What is expected: Write out again, exactly, the lines below starting at the one with "IMP => ADP,ATP (M00049)" and ending at the one with "aspartate => ectoine (M00033)".

Items listed in a dataset:

------------------------------------------------------------

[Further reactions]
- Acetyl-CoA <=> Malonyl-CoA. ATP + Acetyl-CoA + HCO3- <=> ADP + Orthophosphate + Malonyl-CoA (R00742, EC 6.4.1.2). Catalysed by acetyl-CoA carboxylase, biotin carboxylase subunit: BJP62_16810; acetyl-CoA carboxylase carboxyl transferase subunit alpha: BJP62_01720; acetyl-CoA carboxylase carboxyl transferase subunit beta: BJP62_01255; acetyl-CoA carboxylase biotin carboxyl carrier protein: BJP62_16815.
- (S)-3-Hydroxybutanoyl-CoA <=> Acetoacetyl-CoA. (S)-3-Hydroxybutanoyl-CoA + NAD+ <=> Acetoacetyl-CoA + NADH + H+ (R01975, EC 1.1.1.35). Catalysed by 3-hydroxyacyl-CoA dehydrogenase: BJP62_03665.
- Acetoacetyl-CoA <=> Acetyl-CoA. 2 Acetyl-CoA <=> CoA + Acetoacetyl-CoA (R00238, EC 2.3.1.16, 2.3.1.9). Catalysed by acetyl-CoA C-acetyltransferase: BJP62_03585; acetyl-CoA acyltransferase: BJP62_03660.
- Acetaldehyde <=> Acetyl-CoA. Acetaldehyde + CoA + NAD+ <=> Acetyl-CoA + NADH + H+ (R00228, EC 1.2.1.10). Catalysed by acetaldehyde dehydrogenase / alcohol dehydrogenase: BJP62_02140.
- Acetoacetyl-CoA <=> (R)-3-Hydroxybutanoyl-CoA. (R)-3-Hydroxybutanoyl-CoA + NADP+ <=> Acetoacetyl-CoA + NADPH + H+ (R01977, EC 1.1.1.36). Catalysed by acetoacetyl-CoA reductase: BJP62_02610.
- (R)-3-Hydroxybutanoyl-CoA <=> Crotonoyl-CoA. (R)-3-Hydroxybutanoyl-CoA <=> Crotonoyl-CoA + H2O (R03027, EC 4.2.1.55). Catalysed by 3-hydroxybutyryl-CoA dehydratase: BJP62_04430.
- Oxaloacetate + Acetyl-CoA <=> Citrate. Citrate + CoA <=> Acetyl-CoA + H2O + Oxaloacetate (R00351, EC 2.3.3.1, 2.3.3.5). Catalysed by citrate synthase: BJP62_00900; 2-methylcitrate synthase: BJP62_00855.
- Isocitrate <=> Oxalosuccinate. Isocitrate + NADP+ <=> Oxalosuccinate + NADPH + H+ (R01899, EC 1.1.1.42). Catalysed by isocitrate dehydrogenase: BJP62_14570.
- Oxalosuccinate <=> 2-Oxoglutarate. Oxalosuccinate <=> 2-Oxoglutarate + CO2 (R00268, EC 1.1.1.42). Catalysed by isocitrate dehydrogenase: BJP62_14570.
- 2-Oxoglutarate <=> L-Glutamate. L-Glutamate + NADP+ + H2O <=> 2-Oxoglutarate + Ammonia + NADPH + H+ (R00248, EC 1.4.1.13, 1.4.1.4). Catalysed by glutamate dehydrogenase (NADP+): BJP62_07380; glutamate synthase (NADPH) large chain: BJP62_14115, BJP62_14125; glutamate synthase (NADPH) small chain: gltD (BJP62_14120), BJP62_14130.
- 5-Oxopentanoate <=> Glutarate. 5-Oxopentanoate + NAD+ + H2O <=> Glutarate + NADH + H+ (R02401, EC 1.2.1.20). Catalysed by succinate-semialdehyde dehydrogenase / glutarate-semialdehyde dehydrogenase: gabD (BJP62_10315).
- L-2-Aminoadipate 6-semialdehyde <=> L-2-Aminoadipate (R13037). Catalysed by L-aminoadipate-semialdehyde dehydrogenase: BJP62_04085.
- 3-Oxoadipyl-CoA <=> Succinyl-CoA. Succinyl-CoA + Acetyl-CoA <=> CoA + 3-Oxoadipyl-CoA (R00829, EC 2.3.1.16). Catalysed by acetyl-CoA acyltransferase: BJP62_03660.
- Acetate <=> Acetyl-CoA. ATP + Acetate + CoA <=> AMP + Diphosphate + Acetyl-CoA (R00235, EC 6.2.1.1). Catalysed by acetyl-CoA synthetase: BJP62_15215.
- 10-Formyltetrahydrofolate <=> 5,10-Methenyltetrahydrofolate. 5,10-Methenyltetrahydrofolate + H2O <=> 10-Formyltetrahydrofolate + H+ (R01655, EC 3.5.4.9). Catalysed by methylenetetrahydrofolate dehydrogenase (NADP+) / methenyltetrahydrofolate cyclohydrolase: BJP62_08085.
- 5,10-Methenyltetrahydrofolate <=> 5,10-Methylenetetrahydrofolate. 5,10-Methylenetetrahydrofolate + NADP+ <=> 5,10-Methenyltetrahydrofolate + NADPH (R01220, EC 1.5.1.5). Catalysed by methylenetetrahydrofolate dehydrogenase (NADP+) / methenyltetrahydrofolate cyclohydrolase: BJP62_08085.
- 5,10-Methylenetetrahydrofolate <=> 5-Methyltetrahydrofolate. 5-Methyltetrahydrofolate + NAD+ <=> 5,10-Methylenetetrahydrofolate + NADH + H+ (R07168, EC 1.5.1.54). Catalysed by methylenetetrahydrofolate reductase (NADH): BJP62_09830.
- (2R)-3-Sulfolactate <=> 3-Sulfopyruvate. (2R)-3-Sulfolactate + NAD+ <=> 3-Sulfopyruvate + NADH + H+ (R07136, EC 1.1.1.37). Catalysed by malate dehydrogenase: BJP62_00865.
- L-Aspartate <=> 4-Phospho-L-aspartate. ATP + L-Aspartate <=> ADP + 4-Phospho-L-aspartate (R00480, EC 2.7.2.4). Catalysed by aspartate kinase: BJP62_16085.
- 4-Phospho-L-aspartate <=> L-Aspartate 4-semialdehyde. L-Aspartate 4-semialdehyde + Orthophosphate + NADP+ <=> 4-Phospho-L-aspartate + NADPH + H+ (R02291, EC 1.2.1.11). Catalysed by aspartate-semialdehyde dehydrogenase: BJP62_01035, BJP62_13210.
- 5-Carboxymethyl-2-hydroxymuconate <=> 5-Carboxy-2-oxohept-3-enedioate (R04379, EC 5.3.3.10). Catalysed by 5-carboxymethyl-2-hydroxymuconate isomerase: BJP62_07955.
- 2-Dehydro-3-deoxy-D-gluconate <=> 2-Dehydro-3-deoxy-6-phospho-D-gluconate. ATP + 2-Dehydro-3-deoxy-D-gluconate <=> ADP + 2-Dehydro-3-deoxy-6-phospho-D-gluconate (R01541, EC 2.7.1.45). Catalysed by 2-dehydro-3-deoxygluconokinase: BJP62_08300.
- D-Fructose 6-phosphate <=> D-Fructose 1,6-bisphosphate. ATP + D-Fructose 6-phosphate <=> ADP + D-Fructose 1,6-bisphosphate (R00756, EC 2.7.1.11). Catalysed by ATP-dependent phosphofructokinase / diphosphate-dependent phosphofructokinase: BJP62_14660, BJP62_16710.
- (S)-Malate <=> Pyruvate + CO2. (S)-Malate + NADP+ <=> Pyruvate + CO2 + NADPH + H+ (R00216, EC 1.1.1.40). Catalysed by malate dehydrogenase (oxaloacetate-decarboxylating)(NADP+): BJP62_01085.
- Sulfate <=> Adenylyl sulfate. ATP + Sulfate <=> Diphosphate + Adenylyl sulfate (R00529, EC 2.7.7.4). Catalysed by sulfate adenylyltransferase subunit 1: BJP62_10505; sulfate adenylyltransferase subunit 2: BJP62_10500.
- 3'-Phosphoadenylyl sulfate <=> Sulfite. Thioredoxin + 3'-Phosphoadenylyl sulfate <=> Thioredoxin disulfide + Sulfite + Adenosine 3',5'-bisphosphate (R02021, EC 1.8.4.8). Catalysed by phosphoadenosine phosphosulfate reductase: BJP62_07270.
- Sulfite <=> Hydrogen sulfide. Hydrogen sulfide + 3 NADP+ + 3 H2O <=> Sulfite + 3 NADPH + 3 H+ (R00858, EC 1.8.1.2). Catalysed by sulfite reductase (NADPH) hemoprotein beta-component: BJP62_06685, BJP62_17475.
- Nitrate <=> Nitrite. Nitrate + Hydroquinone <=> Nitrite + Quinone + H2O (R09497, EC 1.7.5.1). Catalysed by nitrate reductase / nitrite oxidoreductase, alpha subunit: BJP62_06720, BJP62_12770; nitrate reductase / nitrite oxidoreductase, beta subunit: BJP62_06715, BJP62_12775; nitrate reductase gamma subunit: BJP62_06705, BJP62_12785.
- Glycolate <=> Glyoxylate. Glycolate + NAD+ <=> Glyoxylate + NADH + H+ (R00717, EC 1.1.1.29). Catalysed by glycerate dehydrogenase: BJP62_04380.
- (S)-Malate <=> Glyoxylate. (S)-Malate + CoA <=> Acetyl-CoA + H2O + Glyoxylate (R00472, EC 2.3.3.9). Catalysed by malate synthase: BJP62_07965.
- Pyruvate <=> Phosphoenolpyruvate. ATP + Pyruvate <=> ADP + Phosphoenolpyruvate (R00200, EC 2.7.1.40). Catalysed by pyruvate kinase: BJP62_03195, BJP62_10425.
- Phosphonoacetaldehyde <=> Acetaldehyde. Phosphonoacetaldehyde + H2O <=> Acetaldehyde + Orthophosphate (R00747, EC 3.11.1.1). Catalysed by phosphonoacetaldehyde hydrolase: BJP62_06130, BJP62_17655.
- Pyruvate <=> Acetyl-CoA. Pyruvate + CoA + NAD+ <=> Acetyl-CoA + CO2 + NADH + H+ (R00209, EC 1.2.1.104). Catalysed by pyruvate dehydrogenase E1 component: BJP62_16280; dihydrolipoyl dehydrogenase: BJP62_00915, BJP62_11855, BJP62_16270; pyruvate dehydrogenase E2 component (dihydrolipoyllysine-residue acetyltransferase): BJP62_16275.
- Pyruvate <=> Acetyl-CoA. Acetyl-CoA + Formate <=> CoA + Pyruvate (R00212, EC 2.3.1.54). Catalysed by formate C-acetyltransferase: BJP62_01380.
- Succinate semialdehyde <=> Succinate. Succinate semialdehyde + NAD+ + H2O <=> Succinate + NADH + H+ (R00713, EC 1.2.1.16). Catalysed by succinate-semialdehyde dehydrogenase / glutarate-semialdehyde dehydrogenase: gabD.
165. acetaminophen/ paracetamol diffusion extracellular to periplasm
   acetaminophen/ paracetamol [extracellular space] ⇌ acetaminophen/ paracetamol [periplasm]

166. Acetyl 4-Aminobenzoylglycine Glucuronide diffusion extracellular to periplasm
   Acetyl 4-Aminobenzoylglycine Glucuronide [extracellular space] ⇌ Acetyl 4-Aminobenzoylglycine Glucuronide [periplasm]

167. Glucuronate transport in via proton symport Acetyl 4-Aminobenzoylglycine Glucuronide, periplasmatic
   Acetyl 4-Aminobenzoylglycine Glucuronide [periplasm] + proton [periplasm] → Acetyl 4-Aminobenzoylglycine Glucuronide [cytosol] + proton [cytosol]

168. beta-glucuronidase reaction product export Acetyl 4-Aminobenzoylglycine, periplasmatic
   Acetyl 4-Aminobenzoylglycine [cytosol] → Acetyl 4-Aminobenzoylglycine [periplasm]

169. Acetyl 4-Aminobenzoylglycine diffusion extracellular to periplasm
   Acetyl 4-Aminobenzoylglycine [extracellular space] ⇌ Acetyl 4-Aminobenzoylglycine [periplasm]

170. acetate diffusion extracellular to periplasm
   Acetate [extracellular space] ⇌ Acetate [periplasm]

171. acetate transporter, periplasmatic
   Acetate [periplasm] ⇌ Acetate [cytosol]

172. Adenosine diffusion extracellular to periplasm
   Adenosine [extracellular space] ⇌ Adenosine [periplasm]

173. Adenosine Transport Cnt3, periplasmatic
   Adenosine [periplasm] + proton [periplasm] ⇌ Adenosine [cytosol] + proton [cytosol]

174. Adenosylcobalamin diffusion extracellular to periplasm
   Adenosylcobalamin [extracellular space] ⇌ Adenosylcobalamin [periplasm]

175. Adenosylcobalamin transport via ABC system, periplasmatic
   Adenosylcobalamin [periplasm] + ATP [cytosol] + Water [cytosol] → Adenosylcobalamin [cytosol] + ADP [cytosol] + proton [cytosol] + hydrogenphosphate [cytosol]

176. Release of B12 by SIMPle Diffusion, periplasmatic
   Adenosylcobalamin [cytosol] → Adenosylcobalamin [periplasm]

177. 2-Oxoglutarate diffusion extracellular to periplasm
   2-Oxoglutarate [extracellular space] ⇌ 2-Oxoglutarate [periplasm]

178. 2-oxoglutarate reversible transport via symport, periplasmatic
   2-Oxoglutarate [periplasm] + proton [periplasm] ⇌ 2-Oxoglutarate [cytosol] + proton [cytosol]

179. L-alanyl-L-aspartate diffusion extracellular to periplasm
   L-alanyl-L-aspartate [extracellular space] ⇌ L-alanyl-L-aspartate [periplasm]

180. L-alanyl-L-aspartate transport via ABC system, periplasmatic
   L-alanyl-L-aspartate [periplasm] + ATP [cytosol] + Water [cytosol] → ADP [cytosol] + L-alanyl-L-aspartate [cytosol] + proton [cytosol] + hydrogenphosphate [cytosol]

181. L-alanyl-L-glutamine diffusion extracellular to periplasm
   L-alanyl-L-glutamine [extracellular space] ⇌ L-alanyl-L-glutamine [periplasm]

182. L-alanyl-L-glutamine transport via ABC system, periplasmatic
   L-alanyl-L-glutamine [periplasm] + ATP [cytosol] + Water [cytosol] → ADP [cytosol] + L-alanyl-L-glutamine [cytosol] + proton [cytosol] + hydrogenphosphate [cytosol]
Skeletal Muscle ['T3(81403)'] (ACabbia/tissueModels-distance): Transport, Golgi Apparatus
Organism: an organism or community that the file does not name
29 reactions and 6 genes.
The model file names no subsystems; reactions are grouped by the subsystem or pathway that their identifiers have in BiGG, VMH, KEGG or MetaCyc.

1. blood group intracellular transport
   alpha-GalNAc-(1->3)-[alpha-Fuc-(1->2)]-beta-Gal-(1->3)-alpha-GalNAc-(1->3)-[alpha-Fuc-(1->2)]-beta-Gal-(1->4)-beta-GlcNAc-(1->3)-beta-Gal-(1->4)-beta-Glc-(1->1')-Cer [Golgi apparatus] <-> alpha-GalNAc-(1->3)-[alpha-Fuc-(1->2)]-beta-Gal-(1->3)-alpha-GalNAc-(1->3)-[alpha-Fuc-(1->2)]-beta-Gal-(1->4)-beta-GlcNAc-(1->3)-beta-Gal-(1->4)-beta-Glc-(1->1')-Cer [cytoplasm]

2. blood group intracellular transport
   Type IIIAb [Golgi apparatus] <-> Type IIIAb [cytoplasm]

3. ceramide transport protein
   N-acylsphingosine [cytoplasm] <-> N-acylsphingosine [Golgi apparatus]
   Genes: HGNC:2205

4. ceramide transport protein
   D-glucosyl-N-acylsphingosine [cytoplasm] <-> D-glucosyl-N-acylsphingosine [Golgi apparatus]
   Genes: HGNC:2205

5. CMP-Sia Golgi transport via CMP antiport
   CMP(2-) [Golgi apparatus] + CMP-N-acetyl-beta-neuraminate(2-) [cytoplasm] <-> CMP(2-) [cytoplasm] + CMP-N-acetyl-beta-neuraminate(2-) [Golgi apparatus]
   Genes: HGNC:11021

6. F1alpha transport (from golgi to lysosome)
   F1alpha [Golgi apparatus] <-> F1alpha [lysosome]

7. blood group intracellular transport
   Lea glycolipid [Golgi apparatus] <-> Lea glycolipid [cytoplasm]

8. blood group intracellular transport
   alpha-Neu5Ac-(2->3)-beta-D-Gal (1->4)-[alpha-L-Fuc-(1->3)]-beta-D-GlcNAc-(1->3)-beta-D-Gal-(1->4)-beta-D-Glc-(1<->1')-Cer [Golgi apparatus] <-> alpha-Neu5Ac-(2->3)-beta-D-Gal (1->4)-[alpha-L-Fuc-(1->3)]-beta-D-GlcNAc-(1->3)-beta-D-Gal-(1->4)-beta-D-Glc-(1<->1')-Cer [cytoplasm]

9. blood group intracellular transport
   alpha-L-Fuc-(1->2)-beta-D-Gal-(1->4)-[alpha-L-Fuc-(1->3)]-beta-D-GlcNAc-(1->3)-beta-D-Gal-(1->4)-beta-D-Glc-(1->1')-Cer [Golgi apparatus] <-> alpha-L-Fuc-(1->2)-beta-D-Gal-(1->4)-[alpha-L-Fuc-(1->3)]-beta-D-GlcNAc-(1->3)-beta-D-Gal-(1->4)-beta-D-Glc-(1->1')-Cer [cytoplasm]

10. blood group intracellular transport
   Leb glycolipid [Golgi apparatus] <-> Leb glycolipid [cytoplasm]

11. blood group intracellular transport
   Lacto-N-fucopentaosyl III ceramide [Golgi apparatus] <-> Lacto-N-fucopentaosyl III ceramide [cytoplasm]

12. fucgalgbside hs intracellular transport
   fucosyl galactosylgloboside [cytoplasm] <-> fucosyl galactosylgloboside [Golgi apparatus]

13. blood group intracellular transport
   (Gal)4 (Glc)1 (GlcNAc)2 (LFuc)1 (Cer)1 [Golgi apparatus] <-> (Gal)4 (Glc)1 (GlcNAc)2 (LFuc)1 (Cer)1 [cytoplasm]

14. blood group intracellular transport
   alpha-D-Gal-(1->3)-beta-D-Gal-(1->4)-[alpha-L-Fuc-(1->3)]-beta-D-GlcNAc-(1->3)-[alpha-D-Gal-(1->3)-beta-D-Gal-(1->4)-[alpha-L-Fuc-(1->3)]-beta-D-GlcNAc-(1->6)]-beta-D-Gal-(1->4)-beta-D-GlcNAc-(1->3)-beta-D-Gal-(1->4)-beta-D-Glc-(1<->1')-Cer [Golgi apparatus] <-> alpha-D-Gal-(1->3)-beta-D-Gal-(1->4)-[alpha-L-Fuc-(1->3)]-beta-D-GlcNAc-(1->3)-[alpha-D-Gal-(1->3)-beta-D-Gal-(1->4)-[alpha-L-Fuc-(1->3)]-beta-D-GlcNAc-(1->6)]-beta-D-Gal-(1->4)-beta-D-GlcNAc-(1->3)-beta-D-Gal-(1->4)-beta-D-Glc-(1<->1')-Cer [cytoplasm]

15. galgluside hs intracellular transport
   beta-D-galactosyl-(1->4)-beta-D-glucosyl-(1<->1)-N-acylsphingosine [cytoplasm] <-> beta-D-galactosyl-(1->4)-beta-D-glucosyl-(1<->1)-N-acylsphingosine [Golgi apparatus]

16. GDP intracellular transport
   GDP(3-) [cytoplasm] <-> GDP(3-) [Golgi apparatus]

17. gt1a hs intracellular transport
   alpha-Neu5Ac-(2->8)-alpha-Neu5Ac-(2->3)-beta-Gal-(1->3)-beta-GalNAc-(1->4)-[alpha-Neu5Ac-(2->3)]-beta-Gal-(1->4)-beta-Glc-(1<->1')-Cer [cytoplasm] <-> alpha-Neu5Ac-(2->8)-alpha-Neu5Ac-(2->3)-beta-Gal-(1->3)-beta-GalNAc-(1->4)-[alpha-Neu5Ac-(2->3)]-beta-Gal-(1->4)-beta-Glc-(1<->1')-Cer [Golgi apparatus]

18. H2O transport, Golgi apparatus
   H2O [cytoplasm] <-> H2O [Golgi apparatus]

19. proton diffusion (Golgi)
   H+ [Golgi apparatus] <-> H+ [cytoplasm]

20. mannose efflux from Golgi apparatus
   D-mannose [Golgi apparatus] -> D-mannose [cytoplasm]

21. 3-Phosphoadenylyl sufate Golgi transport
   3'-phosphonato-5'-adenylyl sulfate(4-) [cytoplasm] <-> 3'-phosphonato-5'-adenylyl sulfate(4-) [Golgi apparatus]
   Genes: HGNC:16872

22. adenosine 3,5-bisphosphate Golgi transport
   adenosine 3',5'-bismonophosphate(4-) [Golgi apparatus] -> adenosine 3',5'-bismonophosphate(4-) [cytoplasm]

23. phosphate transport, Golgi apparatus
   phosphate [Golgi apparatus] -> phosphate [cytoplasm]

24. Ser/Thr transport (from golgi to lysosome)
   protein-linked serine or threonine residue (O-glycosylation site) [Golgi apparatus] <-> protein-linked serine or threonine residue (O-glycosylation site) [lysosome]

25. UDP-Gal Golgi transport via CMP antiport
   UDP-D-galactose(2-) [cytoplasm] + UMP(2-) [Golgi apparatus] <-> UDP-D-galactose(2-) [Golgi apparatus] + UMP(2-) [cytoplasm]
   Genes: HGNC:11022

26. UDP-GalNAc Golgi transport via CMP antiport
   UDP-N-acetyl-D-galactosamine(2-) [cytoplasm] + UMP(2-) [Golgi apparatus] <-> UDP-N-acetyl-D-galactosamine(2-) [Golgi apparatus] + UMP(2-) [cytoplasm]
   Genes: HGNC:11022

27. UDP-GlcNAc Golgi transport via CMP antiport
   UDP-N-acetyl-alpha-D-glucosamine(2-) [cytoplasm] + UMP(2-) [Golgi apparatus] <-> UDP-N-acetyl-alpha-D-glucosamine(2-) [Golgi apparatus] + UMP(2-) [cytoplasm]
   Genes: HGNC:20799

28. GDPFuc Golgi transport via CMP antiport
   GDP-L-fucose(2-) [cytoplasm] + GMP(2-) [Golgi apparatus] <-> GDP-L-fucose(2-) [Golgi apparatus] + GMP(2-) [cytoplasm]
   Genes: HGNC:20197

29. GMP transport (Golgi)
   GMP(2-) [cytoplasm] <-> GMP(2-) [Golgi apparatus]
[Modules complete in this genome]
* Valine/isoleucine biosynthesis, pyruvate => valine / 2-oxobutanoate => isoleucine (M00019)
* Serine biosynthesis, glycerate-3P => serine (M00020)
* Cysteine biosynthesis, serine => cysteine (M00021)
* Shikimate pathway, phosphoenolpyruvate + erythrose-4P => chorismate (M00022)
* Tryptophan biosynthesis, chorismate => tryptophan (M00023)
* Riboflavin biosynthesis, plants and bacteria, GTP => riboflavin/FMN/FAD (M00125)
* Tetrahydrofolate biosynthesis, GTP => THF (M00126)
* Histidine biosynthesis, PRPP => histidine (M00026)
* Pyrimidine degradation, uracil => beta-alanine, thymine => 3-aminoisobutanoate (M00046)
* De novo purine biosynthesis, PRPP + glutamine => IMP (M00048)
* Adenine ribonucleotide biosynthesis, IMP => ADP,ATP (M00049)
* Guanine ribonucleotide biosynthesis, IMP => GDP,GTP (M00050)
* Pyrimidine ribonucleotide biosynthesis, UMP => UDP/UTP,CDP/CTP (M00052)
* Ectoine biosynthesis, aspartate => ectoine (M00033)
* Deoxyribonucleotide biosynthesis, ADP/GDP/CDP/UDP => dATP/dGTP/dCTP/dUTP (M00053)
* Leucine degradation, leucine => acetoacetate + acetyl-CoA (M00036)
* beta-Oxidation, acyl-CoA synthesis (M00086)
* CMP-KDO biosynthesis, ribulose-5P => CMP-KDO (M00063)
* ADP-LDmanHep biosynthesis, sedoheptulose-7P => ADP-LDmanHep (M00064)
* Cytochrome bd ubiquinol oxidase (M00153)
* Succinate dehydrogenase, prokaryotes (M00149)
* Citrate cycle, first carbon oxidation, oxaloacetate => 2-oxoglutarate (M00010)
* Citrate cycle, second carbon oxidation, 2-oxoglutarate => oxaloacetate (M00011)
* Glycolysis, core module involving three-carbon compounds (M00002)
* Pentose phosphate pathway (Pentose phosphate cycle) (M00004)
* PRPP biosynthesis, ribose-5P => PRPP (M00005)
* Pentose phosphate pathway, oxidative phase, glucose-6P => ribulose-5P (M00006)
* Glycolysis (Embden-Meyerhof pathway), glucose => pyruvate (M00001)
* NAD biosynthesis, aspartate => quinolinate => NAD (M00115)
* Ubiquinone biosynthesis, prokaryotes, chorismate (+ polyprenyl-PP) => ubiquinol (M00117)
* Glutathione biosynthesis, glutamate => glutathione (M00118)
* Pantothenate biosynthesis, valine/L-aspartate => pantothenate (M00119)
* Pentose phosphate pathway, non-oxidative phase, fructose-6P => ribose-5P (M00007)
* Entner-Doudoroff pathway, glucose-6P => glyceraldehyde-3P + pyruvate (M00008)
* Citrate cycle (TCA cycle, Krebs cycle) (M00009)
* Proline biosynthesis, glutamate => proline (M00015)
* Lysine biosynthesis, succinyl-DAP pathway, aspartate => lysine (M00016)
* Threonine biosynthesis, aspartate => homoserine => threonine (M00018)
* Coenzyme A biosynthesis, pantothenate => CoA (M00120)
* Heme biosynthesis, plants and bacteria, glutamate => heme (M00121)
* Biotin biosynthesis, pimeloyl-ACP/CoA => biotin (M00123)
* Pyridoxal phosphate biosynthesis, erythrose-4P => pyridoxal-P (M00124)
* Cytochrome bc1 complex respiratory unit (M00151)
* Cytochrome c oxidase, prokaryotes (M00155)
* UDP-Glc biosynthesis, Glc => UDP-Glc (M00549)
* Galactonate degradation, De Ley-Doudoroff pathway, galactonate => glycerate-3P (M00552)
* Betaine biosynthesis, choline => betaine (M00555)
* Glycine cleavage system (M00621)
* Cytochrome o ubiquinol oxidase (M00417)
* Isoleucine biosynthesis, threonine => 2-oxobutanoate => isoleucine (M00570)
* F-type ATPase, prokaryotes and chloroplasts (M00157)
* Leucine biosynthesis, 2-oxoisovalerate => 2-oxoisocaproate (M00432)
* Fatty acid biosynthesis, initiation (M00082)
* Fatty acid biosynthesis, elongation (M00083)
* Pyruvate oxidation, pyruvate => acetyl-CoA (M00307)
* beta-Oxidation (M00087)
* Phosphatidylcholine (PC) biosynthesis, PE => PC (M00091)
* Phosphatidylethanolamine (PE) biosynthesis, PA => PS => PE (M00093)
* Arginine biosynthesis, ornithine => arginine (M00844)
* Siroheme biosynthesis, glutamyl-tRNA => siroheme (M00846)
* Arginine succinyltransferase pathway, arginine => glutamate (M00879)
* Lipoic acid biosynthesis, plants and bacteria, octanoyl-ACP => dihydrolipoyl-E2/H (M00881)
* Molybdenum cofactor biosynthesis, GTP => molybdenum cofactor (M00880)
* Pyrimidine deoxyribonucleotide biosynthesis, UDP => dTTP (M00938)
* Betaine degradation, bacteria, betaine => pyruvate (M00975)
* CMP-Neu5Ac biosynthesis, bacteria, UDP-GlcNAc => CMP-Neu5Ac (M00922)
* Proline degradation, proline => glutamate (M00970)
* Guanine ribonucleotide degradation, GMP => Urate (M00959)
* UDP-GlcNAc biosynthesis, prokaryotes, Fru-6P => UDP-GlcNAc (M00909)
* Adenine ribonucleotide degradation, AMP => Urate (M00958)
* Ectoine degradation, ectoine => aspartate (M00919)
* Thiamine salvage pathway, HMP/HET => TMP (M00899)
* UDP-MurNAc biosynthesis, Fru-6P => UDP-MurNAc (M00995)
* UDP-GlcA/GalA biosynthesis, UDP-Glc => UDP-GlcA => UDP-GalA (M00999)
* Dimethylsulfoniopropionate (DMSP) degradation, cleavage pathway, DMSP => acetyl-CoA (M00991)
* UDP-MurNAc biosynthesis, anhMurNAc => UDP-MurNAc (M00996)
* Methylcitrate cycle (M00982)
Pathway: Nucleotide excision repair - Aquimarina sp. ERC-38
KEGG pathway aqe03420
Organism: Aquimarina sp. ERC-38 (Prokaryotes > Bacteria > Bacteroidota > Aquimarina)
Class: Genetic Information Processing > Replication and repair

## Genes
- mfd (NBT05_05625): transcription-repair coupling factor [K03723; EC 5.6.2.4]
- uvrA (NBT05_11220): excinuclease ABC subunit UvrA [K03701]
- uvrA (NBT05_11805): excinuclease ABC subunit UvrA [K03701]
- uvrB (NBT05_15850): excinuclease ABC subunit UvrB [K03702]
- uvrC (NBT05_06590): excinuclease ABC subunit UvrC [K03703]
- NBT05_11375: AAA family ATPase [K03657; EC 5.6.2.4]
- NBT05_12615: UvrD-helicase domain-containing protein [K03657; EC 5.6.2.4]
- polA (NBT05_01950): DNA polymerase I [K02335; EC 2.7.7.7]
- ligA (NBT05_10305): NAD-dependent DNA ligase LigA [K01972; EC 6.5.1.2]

------------------------------------------------------------

Exercise response:
* Adenine ribonucleotide biosynthesis, IMP => ADP,ATP (M00049)
* Guanine ribonucleotide biosynthesis, IMP => GDP,GTP (M00050)
* Pyrimidine ribonucleotide biosynthesis, UMP => UDP/UTP,CDP/CTP (M00052)
* Ectoine biosynthesis, aspartate => ectoine (M00033)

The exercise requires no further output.